Andropov's test

Speculating on whether Yuri Andropov, the new leader of the Soviet Union, is hardline or softline, conservative or moderate, is a fascinating but frustrating game. By Western standards, everyone is a hardliner. Mr. Andropov moved quickly into the most powerful position in the Kremlin - general secretary of the Soviet Communist Party - and, to stay there, he will have to serve the interests and purposes of the totalitarian Soviet state.

The question is whether he is capable of the kind of flexibility that will be needed to cope with the nation's troubles at home and abroad. There is some evidence that, although he can be ruthless - as demonstrated by his crackdown on dissent as head of the KGB - Mr. Andropov is not a hidebound ideologue unwilling to adapt to changing circumstances. The Hungarians, for one, seem to think he was in part responsible for the fact that Janos Kadar emerged as a pragmatic reformer after Moscow brutally put down the Hungarian uprising in 1956. Mr. Andropov was then Soviet ambassador in Budapest, and may have had an influence on Brezhnev's willingness to let Hungary experiment with a reformist policy.

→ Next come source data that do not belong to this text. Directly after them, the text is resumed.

Path2Models BMID000000141289: Terpenoid backbone biosynthesis
Organism: Alteromonas macleodii (strain DSM 17117 / Deep ecotype)
17 reactions and 21 genes.
The model assigns no subsystems; reactions are grouped by the KEGG pathway of their KEGG reaction. Arrows are two-way because the pipeline did not curate directions.

1. Acetyl-CoA:acetyl-CoA C-acetyltransferase, EC 2.3.1.16, 2.3.1.9
   CoA + acetoacetyl-CoA(4-) <-> 2 acetyl-CoA(4-)  (intracellular)
   Genes: MADE_1008455 or MADE_1008785

2. 1-Deoxy-D-xylulose-5-phosphate pyruvate-lyase (carboxylating), EC 2.2.1.7
   H(+) + pyruvate + D-glyceraldehyde 3-phosphate <-> CO(2) + 1-deoxy-D-xylulose 5-phosphate(2-)  (intracellular)
   Genes: MADE_1012415

3. 1-Deoxy-D-xylulose-5-phosphate isomeroreductase, EC 1.1.1.267
   H(+) + NADPH + 1-deoxy-D-xylulose 5-phosphate(2-) <-> 2-C-methyl-D-erythritol 4-phosphate(2-) + NADP(+)  (intracellular)
   Genes: MADE_1005350

4. CTP: 2-C-Methyl-D-erythritol 4-phosphate cytidylyltransferase, EC 2.7.7.60
   H(+) + diphosphate(3-) + 4-CDP-2-C-methyl-D-erythritol(2-) <-> H(+) + 2-C-methyl-D-erythritol 4-phosphate(2-) + CTP(3-)  (intracellular)
   Genes: MADE_1003385 or MADE_1018665

5. (R)-Mevalonate:NADP+ oxidoreductase (CoA acylating), EC 1.1.1.34
   2 H(+) + (3S)-3-hydroxy-3-methylglutaryl-CoA(5-) + 2 NADPH <-> CoA + (R)-mevalonate + 2 NADP(+)  (intracellular)
   Genes: MADE_1004060 or MADE_1017690 or MADE_1018245

6. (R)-Mevalonate:NAD+ oxidoreductase (CoA-acetylating), EC 1.1.1.88
   2 H(+) + 2 NADH(2-) + (3S)-3-hydroxy-3-methylglutaryl-CoA(5-) <-> CoA + (R)-mevalonate + 2 NAD(+)  (intracellular)
   Genes: MADE_1004060 or MADE_1017690 or MADE_1018245

7. R08210, EC 1.17.1.2
   Dimethylallyl diphosphate + H2O + NAD(+) <-> H(+) + NADH(2-) + 1-hydroxy-2-methyl-2-(E)-butenyl 4-diphosphate  (intracellular)
   Genes: MADE_1004990 or MADE_1012645

8. (E)-4-hydroxy-3-methylbut-2-en-1-yl-diphosphate:oxidized ferredoxin oxidoreductase (hydrating), EC 1.17.7.1
   H(+) + 2-C-methyl-D-erythritol 2,4-cyclic diphosphate(2-) + 2 reduced ferredoxin <-> 2 oxidized ferredoxin + H2O + 1-hydroxy-2-methyl-2-(E)-butenyl 4-diphosphate  (intracellular)
   Genes: MADE_1005215 or MADE_1012850

9. dimethyallyl diphosphate:NADP+ oxidoreductase, EC 1.17.1.2
   Dimethylallyl diphosphate + H2O + NADP(+) <-> H(+) + NADPH + 1-hydroxy-2-methyl-2-(E)-butenyl 4-diphosphate  (intracellular)
   Genes: MADE_1004990 or MADE_1012645

10. isopentenyl-diphosphate:NAD(P)+ oxidoreductase, EC 1.17.1.2
   H2O + NADP(+) + Isopentenyl diphosphate <-> H(+) + NADPH + 1-hydroxy-2-methyl-2-(E)-butenyl 4-diphosphate  (intracellular)
   Genes: MADE_1004990 or MADE_1012645

11. isopentenyl-diphosphate:NAD+ oxidoreductase, EC 1.17.1.2
   H2O + NAD(+) + Isopentenyl diphosphate <-> H(+) + NADH(2-) + 1-hydroxy-2-methyl-2-(E)-butenyl 4-diphosphate  (intracellular)
   Genes: MADE_1004990 or MADE_1012645

12. ATP:4-(Cytidine 5'-diphospho)-2-C-methyl-D-erythritol 2-phosphotransferase, EC 2.7.1.148
   H(+) + 4-CDP-2-C-methyl-D-erythritol 2-phosphate + ADP <-> 4-CDP-2-C-methyl-D-erythritol(2-) + ATP  (intracellular)
   Genes: MADE_1007595 or MADE_1007630

13. 2-Phospho-4-(cytidine 5'-diphospho)-2-C-methyl-D-erythritol CMP-lyase (cyclizing), EC 4.6.1.12
   4-CDP-2-C-methyl-D-erythritol 2-phosphate <-> 2-C-methyl-D-erythritol 2,4-cyclic diphosphate(2-) + CMP  (intracellular)
   Genes: MADE_1003380 or MADE_1018670

14. GPPSYN-RXN, EC 2.5.1.1, 2.5.1.10, 2.5.1.29
   Dimethylallyl diphosphate + Isopentenyl diphosphate <-> Geranyl diphosphate + diphosphate(3-)  (intracellular)
   Genes: MADE_1012410

15. Geranyl-diphosphate:isopentenyl-diphosphate geranyltrans-transferase, EC 2.5.1.1, 2.5.1.10, 2.5.1.29
   Geranyl diphosphate + Isopentenyl diphosphate <-> diphosphate(3-) + Farnesyl diphosphate  (intracellular)
   Genes: MADE_1012410

16. (2E,6E)-farnesyl-diphosphate:isopentenyl-diphosphate cistransferase (adding 8 isopentenyl units), EC 2.5.1.31
   Farnesyl diphosphate + 8 Isopentenyl diphosphate <-> 8 diphosphate(3-) + Undecaprenyl diphosphate  (intracellular)
   Genes: MADE_1005340

17. (2E,6E)-farnesyl-diphosphate:isopentenyl-diphosphate farnesyltranstransferase (adding 5 isopentenyl units), EC 2.5.1.90
   Farnesyl diphosphate + 5 Isopentenyl diphosphate <-> 5 diphosphate(3-) + all-trans-Octaprenyl diphosphate  (intracellular)
   Genes: MADE_1003330 or MADE_1018720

As for his connection with the dreaded KGB, it might be mentioned that Mr. Andropov was not a career secret policeman but came up through the party ranks. When he left an earlier post in the important party Secretariat to become KGB chief in 1967, the move was an effort to batten down civilian party control of the secret police apparatus. Some Kremlinologists believe, moreover, that this experience gave him a useful knowledge of the world - and of the tolerance for change possible within Soviet society.

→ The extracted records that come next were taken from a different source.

# Porphyrin metabolism - Rickettsia australis
KEGG pathway rau00860
Organism: Rickettsia australis (Prokaryotes > Bacteria > Alphaproteobacteria > Rickettsia)
Class: Metabolism > Metabolism of cofactors and vitamins

## Heme biosynthesis, plants and bacteria, glutamate => heme (module M00121, partly present)
(1) L-Glutamate => L-Glutamyl-tRNA(Glu). tRNA(Glu) + L-Glutamate + ATP <=> L-Glutamyl-tRNA(Glu) + Diphosphate + AMP (R05578, EC 6.1.1.17). Catalysed by glutamyl-tRNA synthetase: gltX (MC5_03060), MC5_05655.
(2) L-Glutamyl-tRNA(Glu) => (S)-4-Amino-5-oxopentanoate. Reaction R04109. No gene of this genome is placed on this step.
(3) (S)-4-Amino-5-oxopentanoate => 5-Aminolevulinate. Reaction R02272. No gene of this genome is placed on this step.
(4) 5-Aminolevulinate => Porphobilinogen. 2 5-Aminolevulinate <=> Porphobilinogen + 2 H2O (R00036, EC 4.2.1.24). Catalysed by porphobilinogen synthase: MC5_03955.
(5) Porphobilinogen => Hydroxymethylbilane. 4 Porphobilinogen + H2O <=> Hydroxymethylbilane + 4 Ammonia (R00084, EC 2.5.1.61). Catalysed by hydroxymethylbilane synthase: hemC (MC5_04120).
(6) Hydroxymethylbilane => Uroporphyrinogen III. Reaction R03165. No gene of this genome is placed on this step.
(7) Uroporphyrinogen III => Coproporphyrinogen III. Uroporphyrinogen III <=> Coproporphyrinogen III + 4 CO2 (R03197, EC 4.1.1.37). Catalysed by uroporphyrinogen decarboxylase: hemE (MC5_00925).
(8) Coproporphyrinogen III => Protoporphyrinogen IX. Coproporphyrinogen III + Oxygen <=> Protoporphyrinogen IX + 2 CO2 + 2 H2O (R03220, EC 1.3.3.3). Catalysed by coproporphyrinogen III oxidase: MC5_00955.
(9) Protoporphyrinogen IX => Protoporphyrin. Protoporphyrinogen IX + 3 Acceptor <=> Protoporphyrin + 3 Reduced acceptor (R12605, EC 1.3.99.-). Catalysed by protoporphyrinogen IX oxidase: MC5_00935.
(10) Protoporphyrin => Heme. Protoporphyrin + Fe2+ <=> Heme + 2 H+ (R00310, EC 4.98.1.1). Catalysed by protoporphyrin/coproporphyrin ferrochelatase: hemH (MC5_00930).

## Further reactions
Coproporphyrin III => Fe-coproporphyrin III. Fe-coproporphyrin III + 2 H+ <=> Coproporphyrin III + Fe2+ (R11329, EC 4.99.1.9). Catalysed by protoporphyrin/coproporphyrin ferrochelatase: hemH.
Glycine => 5-Aminolevulinate. Succinyl-CoA + Glycine <=> 5-Aminolevulinate + CoA + CO2 (R00830, EC 2.3.1.37). Catalysed by 5-aminolevulinate synthase: MC5_01295.
Uroporphyrinogen I => Coproporphyrinogen I. Uroporphyrinogen I <=> Coproporphyrinogen I + 4 CO2 (R04972, EC 4.1.1.37). Catalysed by uroporphyrinogen decarboxylase: hemE.
Heme => Heme O. Heme + H2O + trans,trans-Farnesyl diphosphate <=> Heme O + Diphosphate (R07411, EC 2.5.1.141). Catalysed by heme o synthase: MC5_05510.
Heme O => Heme A. Heme O + H2O + 2 Acceptor <=> Heme A + 2 Reduced acceptor (R07412, EC 1.17.99.9). Catalysed by heme a synthase: MC5_06225.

Be that as it may, there can be no doubt that what the Soviet system needs is a breath of fresh air blowing through its stodgy corridors.Mr. Andropov inherits an economy in shambles. It should gall him and his colleagues that 65 years after the Bolshevik Revolution the regime cannot provide the Soviet people with enough decent housing, or the most rudimentary consumer goods, or an abundance and variety of food on the table. There is hardly a country in the world that has not made better progress in feeding its people.

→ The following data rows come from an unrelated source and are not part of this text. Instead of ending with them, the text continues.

# Carbon fixation pathways in prokaryotes - Psychrobacter cryohalolentis
KEGG pathway pcr00720
Organism: Psychrobacter cryohalolentis (Prokaryotes > Bacteria > other Gammaproteobacteria > Psychrobacter)
Class: Metabolism > Energy metabolism

[Phosphate acetyltransferase-acetate kinase pathway, acetyl-CoA => acetate (module M00579, complete in this genome)]
(1) Acetyl-CoA <=> Acetyl phosphate. Acetyl-CoA + Orthophosphate <=> CoA + Acetyl phosphate (R00230, EC 2.3.1.8). Catalysed by phosphate acetyltransferase: Pcryo_0216.
(2) Acetyl phosphate <=> Acetate. ATP + Acetate <=> ADP + Acetyl phosphate (R00315, EC 2.7.2.1). Catalysed by acetate kinase: Pcryo_0217.

[Reductive citrate cycle (Arnon-Buchanan cycle) (module M00173, partly present)]
(1) Acetyl-CoA => Pyruvate. Reaction R01196 or R10866. No gene of this genome is placed on this step.
(2) Pyruvate => Phosphoenolpyruvate. ATP + Pyruvate + H2O <=> AMP + Phosphoenolpyruvate + Orthophosphate (R00199, EC 2.7.9.2). Catalysed by pyruvate, water dikinase: Pcryo_1034.
(3) Phosphoenolpyruvate => Oxaloacetate. Orthophosphate + Oxaloacetate <=> H2O + Phosphoenolpyruvate + CO2 (R00345, EC 4.1.1.31). Catalysed by phosphoenolpyruvate carboxylase: Pcryo_1822.
(4) Oxaloacetate => (S)-Malate. (S)-Malate + NAD+ <=> Oxaloacetate + NADH + H+ (R00342, EC 1.1.1.37). Catalysed by malate dehydrogenase: Pcryo_2044.
(5) (S)-Malate <=> Fumarate. (S)-Malate <=> Fumarate + H2O (R01082, EC 4.2.1.2). Catalysed by fumarate hydratase, class II: Pcryo_1894.
(6) Fumarate <=> Succinate. Quinone + Succinate <=> Hydroquinone + Fumarate (R02164, EC 1.3.5.1). Catalysed by succinate dehydrogenase flavoprotein subunit: Pcryo_0109; succinate dehydrogenase iron-sulfur subunit: Pcryo_0110; succinate dehydrogenase cytochrome b subunit: Pcryo_0107; succinate dehydrogenase membrane anchor subunit: Pcryo_0108.
(7) Succinate => Succinyl-CoA. ATP + Succinate + CoA <=> ADP + Orthophosphate + Succinyl-CoA (R00405, EC 6.2.1.5). Catalysed by succinyl-CoA synthetase alpha subunit: Pcryo_0115; succinyl-CoA synthetase beta subunit: Pcryo_0114.
(8) Succinyl-CoA => 2-Oxoglutarate. Reaction R01197. No gene of this genome is placed on this step.
(9) 2-Oxoglutarate => Isocitrate. Isocitrate + NADP+ <=> 2-Oxoglutarate + CO2 + NADPH + H+ (R00267, EC 1.1.1.42). Catalysed by isocitrate dehydrogenase: Pcryo_0315, Pcryo_0314.
(10) Isocitrate => cis-Aconitate. Isocitrate <=> cis-Aconitate + H2O (R01900, EC 4.2.1.3). Catalysed by aconitate hydratase: Pcryo_2384; aconitate hydratase 2 / 2-methylisocitrate dehydratase: Pcryo_0746.
(11) cis-Aconitate => Citrate. Citrate <=> cis-Aconitate + H2O (R01325, EC 4.2.1.3). Catalysed by aconitate hydratase: Pcryo_2384; aconitate hydratase 2 / 2-methylisocitrate dehydratase: Pcryo_0746.
(12) Citrate => (3S)-Citryl-CoA. Reaction R01322. No gene of this genome is placed on this step.
(13) (3S)-Citryl-CoA => Oxaloacetate + Acetyl-CoA. Reaction R00354. No gene of this genome is placed on this step.

[Further reactions]
* Acetyl-CoA => Malonyl-CoA. ATP + Acetyl-CoA + HCO3- <=> ADP + Orthophosphate + Malonyl-CoA (R00742, EC 6.4.1.2). Catalysed by acetyl-CoA carboxylase, biotin carboxylase subunit: Pcryo_1164; acetyl-CoA carboxylase carboxyl transferase subunit alpha: Pcryo_0174; acetyl-CoA carboxylase carboxyl transferase subunit beta: Pcryo_0469; acetyl-CoA carboxylase biotin carboxyl carrier protein: Pcryo_1165.
* Acetoacetyl-CoA => Acetyl-CoA. 2 Acetyl-CoA <=> CoA + Acetoacetyl-CoA (R00238, EC 2.3.1.9). Catalysed by acetyl-CoA C-acetyltransferase: Pcryo_1068, Pcryo_0278, Pcryo_1538.
* 10-Formyltetrahydrofolate => 5,10-Methenyltetrahydrofolate. 5,10-Methenyltetrahydrofolate + H2O <=> 10-Formyltetrahydrofolate + H+ (R01655, EC 3.5.4.9). Catalysed by methylenetetrahydrofolate dehydrogenase (NADP+) / methenyltetrahydrofolate cyclohydrolase: Pcryo_0640.
* 5,10-Methenyltetrahydrofolate => 5,10-Methylenetetrahydrofolate. 5,10-Methylenetetrahydrofolate + NADP+ <=> 5,10-Methenyltetrahydrofolate + NADPH (R01220, EC 1.5.1.5). Catalysed by methylenetetrahydrofolate dehydrogenase (NADP+) / methenyltetrahydrofolate cyclohydrolase: Pcryo_0640.
* 5,10-Methylenetetrahydrofolate => 5-Methyltetrahydrofolate. 5-Methyltetrahydrofolate + NAD+ <=> 5,10-Methylenetetrahydrofolate + NADH + H+ (R07168, EC 1.5.1.54). Catalysed by methylenetetrahydrofolate reductase (NADH): Pcryo_1449.
* Acetate => Acetyl-CoA. ATP + Acetate + CoA <=> AMP + Diphosphate + Acetyl-CoA (R00235, EC 6.2.1.1). Catalysed by acetyl-CoA synthetase: Pcryo_0203, Pcryo_0838.

[Modules complete in this genome]
* Phosphate acetyltransferase-acetate kinase pathway, acetyl-CoA => acetate (M00579)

But the Politburo cannot hope to overcome the inertia of the leaden Soviet bureaucracy by mere tinkering. Brezhnev had his plans for reviving agriculture. But it will take fundamentally new, creative ideas - and the determination and courage to implement them - to turn things around . There is plenty of scientific and technical talent in the Soviet Union but it needs to be freed to come to flower.

Would economic reform lead to challenge of the political system? That, in Kremlin eyes, is always the danger. But surely even within the rigidities of the communist system there is room for innovation. The Soviet leadership has seen that Western-style music and jeans have not started a political revolution. Perhaps they would find a loosening of the lid, a bit more elbow room for Soviet citizens, far less threatening than they think.

Overseas, too, Mr. Andropov has his challenges. His predecessor bequeathed the strongest military machine in Soviet history. Yet that power counts for little in the Kremlin's ability to influence others. In few places in the world are the Russians respected, and even in Eastern Europe, their own backyard, people are struggling to get out from under Moscow's heel. Is that how Mr. Andropov wants Russians to be regarded? Merely as crude thugs that can command loyalty only at the point of a gun? Indeed the respect and stature which the Soviet Union so desperately seeks will remain elusive until it can show the world a different face.

Granted, things cannot change quickly. Mr. Andropov's rivals will be nipping at his heels at every turn. But if the new Soviet leader has the sophistication and capacity for flexibility - and even the poetic bent - some credit him with, he will fearlessly begin to move his country in new directions. This will be the test of his leadership.